Si la démarche du FCG est évidemment à saluer dans un monde du rugby qui était jusque-là assez peu engagé dans l’e-sport, il n’est cependant pas simple d’y faire sa place face aux poids lourds du secteur. «Au bout de six mois, il y a eu des changements dans l’équipe. Il y a eu de l’étonnement dans les rangs du club que les gens ne restent pas, mais il n’y a pas eu de difficulté pour recruter. Le FCG avait aussi conscience qu’il existait des mastodontes comme Vitality à côté. Et le problème dans l’e-sport, c’est que ces méga-structures ont des budgets pharamineux. A notre niveau, nous avons des moyens, des sponsors… Mais l’e-sport n’est pas le métier de nos joueurs. Le fonctionnement actuel du secteur fait réfléchir», avoue Héloïse Pierre.
Si le pari n’est pas aisé, le FCG espère cependant crée de l’émulation dans le TOP 14 et la PRO D2 pour inciter d’autres clubs à se lancer dans l’e-sport. «Nous avons envie d’inspirer d’autres équipes de rugby.
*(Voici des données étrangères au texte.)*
phospholipase A1 activity
Mus musculus, miEAA, miRPathDB GO Molecular function mature

microRNAs (2):
mmu-miR-3093-3p mmu-miR-3470b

Dans ce sens, il y a eu des prises de contact avec des clubs mais ces démarches n’ont pas encore abouti», indique la Social Media Manager. Avant d’ajouter : «A l’heure actuelle, nous n’avons pas encore d’adversaire direct. On aimerait une régionalisation des affrontements dans ce domaine. Une finale face à Oyonnax sur Super Smash Bros, ce serait génial !» Dans un contexte où l’e-sport ne cesse de gagner du terrain dans le monde entier, il ne serait donc pas impossible dans les prochaines années d’assister à un «Classico» entre le Stade Français et le Stade Toulousain sur un terrain virtuel. En tout cas, Grenoble a montré la voie à suivre au reste du rugby français.